The Debt Keeps Growing - Desperate Students

The sign at the Occupy Wall Street demonstration revealed the struggles of America’s young: “A B.A., $30,000 in student debt and no job.” Young people are graduating from college into the worst jobs market since the 1930s while carrying record levels of student debt. The sad truth of Occupy Wall Street is that for many of the young activists, Wall Street occupied them first.

Students are borrowing twice what they did a decade ago, even adjusting for inflation. Debt has doubled in just five years. Student debt is likely to exceed $1 trillion over the next year.

As states cut back on college support and grants, college tuitions have risen faster than the cost of homes, health care or energy. Americans believe a college education is key to their children’s future, so more and more borrow what they can.

Students are now graduating with average debts of over $24,000. When I speak to families in mining towns in Appalachia, I ask how many have lost a job, how many face foreclosure, how many face costly medical bills. Many hands go up. But when I ask how many worry about student loans, the biggest portion of the audience stands up. It is working families — families stretching to give their children the chance that they never had — who are taking on the greatest debt and are at the greatest risk.

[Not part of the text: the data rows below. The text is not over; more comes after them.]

- Xanthosine 5'-phosphate <=> Xanthine. Xanthosine 5'-phosphate + Diphosphate <=> Xanthine + 5-Phospho-alpha-D-ribose 1-diphosphate (R02142, EC 2.4.2.8). Catalysed by hypoxanthine phosphoribosyltransferase: BJG93_15150.
- Xanthosine 5'-phosphate <=> Xanthosine. Xanthosine 5'-phosphate + H2O <=> Xanthosine + Orthophosphate (R02719, EC 3.1.3.5). Catalysed by 5'-nucleotidase: BJG93_00635, BJG93_10830; 5'/3'-nucleotidase: surE (BJG93_05815), surE (BJG93_26390).
- Xanthosine <=> Xanthine. Xanthosine + H2O <=> Xanthine + D-Ribose (R02143, EC 3.2.2.1). Catalysed by purine nucleosidase: BJG93_16935.
- Xanthosine <=> Xanthine. Xanthosine + Orthophosphate <=> Xanthine + alpha-D-Ribose 1-phosphate (R02297, EC 2.4.2.1). Catalysed by purine/pyrimidine-nucleoside phosphorylase: BJG93_24430.
- L-Asparagine <=> L-Aspartate. L-Asparagine + H2O <=> L-Aspartate + Ammonia (R00485, EC 3.5.1.1, 3.5.1.38). Catalysed by L-asparaginase: BJG93_06105, BJG93_30350; glutamin-(asparagin-)ase: BJG93_31510; L-asparaginase / beta-aspartyl-peptidase: BJG93_00275.
- Sulfate <=> Adenylyl sulfate. ATP + Sulfate <=> Diphosphate + Adenylyl sulfate (R00529, EC 2.7.7.4). Catalysed by bifunctional enzyme CysN/CysC: cysN (BJG93_29510); sulfate adenylyltransferase subunit 1: BJG93_09250; sulfate adenylyltransferase subunit 2: cysD (BJG93_09255), cysD (BJG93_29505).
- N-Acetylornithine <=> L-Ornithine. N-Acetylornithine + H2O <=> Acetate + L-Ornithine (R00669, EC 3.5.1.16). Catalysed by acetylornithine deacetylase: argE (BJG93_05645).
- Ethanol <=> Acetaldehyde. Ethanol + NADP+ <=> Acetaldehyde + NADPH + H+ (R00746, EC 1.1.1.2). Catalysed by alcohol dehydrogenase (NADP+): BJG93_16925, BJG93_32555.
- Ethanol <=> Acetaldehyde. Ethanol + NAD+ <=> Acetaldehyde + NADH + H+ (R00754, EC 1.1.1.1). Catalysed by S-(hydroxymethyl)glutathione dehydrogenase / alcohol dehydrogenase: BJG93_16055; alcohol dehydrogenase, propanol-preferring: BJG93_28275.
- 5-Phosphoribosylamine <=> 5-Phospho-alpha-D-ribose 1-diphosphate. 5-Phosphoribosylamine + Diphosphate + L-Glutamate <=> L-Glutamine + 5-Phospho-alpha-D-ribose 1-diphosphate + H2O (R01072, EC 2.4.2.14). Catalysed by amidophosphoribosyltransferase: purF (BJG93_20960).
- L-Leucine <=> 4-Methyl-2-oxopentanoate. L-Leucine + 2-Oxoglutarate <=> 4-Methyl-2-oxopentanoate + L-Glutamate (R01090, EC 2.6.1.42). Catalysed by branched-chain amino acid aminotransferase: BJG93_15920.
- Butanoyl-CoA <=> Crotonoyl-CoA. Butanoyl-CoA + NAD+ <=> Crotonoyl-CoA + NADH + H+ (R01171, EC 1.3.1.44). Catalysed by enoyl-[acyl-carrier protein] reductase / trans-2-enoyl-CoA reductase (NAD+): BJG93_04860.
- Butanoyl-CoA <=> Crotonoyl-CoA. Butanoyl-CoA + FAD <=> FADH2 + Crotonoyl-CoA (R01175, EC 1.3.8.1, 1.3.8.7). Catalysed by butyryl-CoA dehydrogenase: BJG93_11615; acyl-CoA dehydrogenase: BJG93_06390, BJG93_07755, BJG93_20455, BJG93_22140, BJG93_29140.
- Phenyllactate <=> Phenylpyruvate. Phenyllactate + NAD+ <=> Phenylpyruvate + NADH + H+ (R01370, EC 1.1.1.237). Catalysed by hydroxycarboxylate dehydrogenase B: BJG93_25975.
- Phenyllactate <=> Phenylpyruvate. Phenyllactate + NADP+ <=> Phenylpyruvate + NADPH + H+ (R01371, EC 1.1.1.237). Catalysed by hydroxycarboxylate dehydrogenase B: BJG93_25975.
- alpha-D-Glucose <=> beta-D-Glucose (R01602, EC 5.1.3.3). Catalysed by aldose 1-epimerase: BJG93_12075, BJG93_15315, BJG93_20595.
- beta-D-Glucose <=> beta-D-Glucose 6-phosphate. ATP + beta-D-Glucose <=> ADP + beta-D-Glucose 6-phosphate (R01600, EC 2.7.1.2). Catalysed by glucokinase: BJG93_09030.
- beta-D-Glucose <=> beta-D-Glucose 6-phosphate. Polyphosphate + beta-D-Glucose <=> Polyphosphate + beta-D-Glucose 6-phosphate (R02187, EC 2.7.1.63). Catalysed by polyphosphate glucokinase: BJG93_21960.
- Apo-[acyl-carrier protein] <=> Acyl-carrier protein. CoA + Apo-[acyl-carrier protein] <=> Adenosine 3',5'-bisphosphate + Acyl-carrier protein (R01625, EC 2.7.8.7). Catalysed by holo-[acyl-carrier protein] synthase: acpS (BJG93_01700).
- alpha-D-Glucose <=> alpha-D-Glucose 6-phosphate. ATP + alpha-D-Glucose <=> ADP + alpha-D-Glucose 6-phosphate (R01786, EC 2.7.1.2). Catalysed by glucokinase: BJG93_09030.
- alpha-D-Glucose <=> alpha-D-Glucose 6-phosphate. Polyphosphate + alpha-D-Glucose <=> Polyphosphate + alpha-D-Glucose 6-phosphate (R02189, EC 2.7.1.63). Catalysed by polyphosphate glucokinase: BJG93_21960.
- N-Acetylornithine <=> N-Acetyl-L-glutamate 5-semialdehyde. N-Acetylornithine + 2-Oxoglutarate <=> N-Acetyl-L-glutamate 5-semialdehyde + L-Glutamate (R02283, EC 2.6.1.11). Catalysed by acetylornithine/N-succinyldiaminopimelate aminotransferase: BJG93_00240.
- Prunasin <=> Mandelonitrile. Prunasin + H2O <=> Mandelonitrile + D-Glucose (R02558, EC 3.2.1.21). Catalysed by beta-glucosidase: BJG93_21850, BJG93_22715, BJG93_23085; beta-glucosidase: BJG93_17785, BJG93_31600.
- (R,R)-Butane-2,3-diol <=> (R)-Acetoin. (R,R)-Butane-2,3-diol + NAD+ <=> (R)-Acetoin + NADH + H+ (R02946, EC 1.1.1.4). Catalysed by meso-butanediol dehydrogenase / (S,S)-butanediol dehydrogenase / diacetyl reductase: BJG93_28955.
- Prunasin <=> Amygdalin. Prunasin + D-Glucose <=> Amygdalin + H2O (R02985, EC 3.2.1.21). Catalysed by beta-glucosidase: BJG93_21850, BJG93_22715, BJG93_23085; beta-glucosidase: BJG93_17785, BJG93_31600.
- (S)-3-Hydroxybutanoyl-CoA <=> Crotonoyl-CoA. (S)-3-Hydroxybutanoyl-CoA <=> Crotonoyl-CoA + H2O (R03026, EC 4.2.1.150, 4.2.1.17). Catalysed by enoyl-CoA hydratase: BJG93_14895, BJG93_29365; short-chain-enoyl-CoA hydratase: BJG93_21405.
- (S)-2-Methylbutanoyl-CoA <=> 2-Methylbut-2-enoyl-CoA. (S)-2-Methylbutanoyl-CoA + Acceptor <=> 2-Methylbut-2-enoyl-CoA + Reduced acceptor (R03172, EC 1.3.8.1, 1.3.8.7). Catalysed by butyryl-CoA dehydrogenase: BJG93_11615; acyl-CoA dehydrogenase: BJG93_06390, BJG93_07755, BJG93_20455, BJG93_22140, BJG93_29140.
- (R)-3-(4-Hydroxyphenyl)lactate <=> 3-(4-Hydroxyphenyl)pyruvate. (R)-3-(4-Hydroxyphenyl)lactate + NAD+ <=> 3-(4-Hydroxyphenyl)pyruvate + NADH + H+ (R03337, EC 1.1.1.237). Catalysed by hydroxycarboxylate dehydrogenase B: BJG93_25975.
- (R)-3-(4-Hydroxyphenyl)lactate <=> 3-(4-Hydroxyphenyl)pyruvate. (R)-3-(4-Hydroxyphenyl)lactate + NADP+ <=> 3-(4-Hydroxyphenyl)pyruvate + NADPH + H+ (R03339, EC 1.1.1.237). Catalysed by hydroxycarboxylate dehydrogenase B: BJG93_25975.
- (S,S)-Butane-2,3-diol <=> (S)-Acetoin. (S,S)-Butane-2,3-diol + NAD+ <=> (S)-Acetoin + NADH + H+ (R03707, EC 1.1.1.76). Catalysed by meso-butanediol dehydrogenase / (S,S)-butanediol dehydrogenase / diacetyl reductase: BJG93_28955.
- 5-Phosphoribosylamine <=> 5'-Phosphoribosylglycinamide. ATP + 5-Phosphoribosylamine + Glycine <=> ADP + Orthophosphate + 5'-Phosphoribosylglycinamide (R04144, EC 6.3.4.13). Catalysed by phosphoribosylamine---glycine ligase: purD (BJG93_08095).
- 5'-Phosphoribosylglycinamide <=> 5'-Phosphoribosyl-N-formylglycinamide. 10-Formyltetrahydrofolate + 5'-Phosphoribosylglycinamide <=> Tetrahydrofolate + 5'-Phosphoribosyl-N-formylglycinamide (R04325, EC 2.1.2.2). Catalysed by phosphoribosylglycinamide formyltransferase 1: purN (BJG93_00145).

The banking industry has used its clout to make these loans the harshest of all debt. They survive bankruptcy. The lenders have broad collection powers, far greater than with a mortgage or a credit card. They can garnish wages or even Social Security payments. When payments are missed, penalties are brutal. Students who graduate and then lose their job suddenly find themselves owing twice what they signed up for.

Why should big banks be able to get virtually interest-free money from the Federal Reserve, while students are forced to pay far higher interest rates? Why should bankruptcy courts be able to rewrite mortgages on the vacation homes of the wealthy while student loans are untouchable? Students need legislation to allow their loans to be refinanced in bankruptcy court, or forgiven. Why don’t we provide students with the grants or low-cost loans the banks get?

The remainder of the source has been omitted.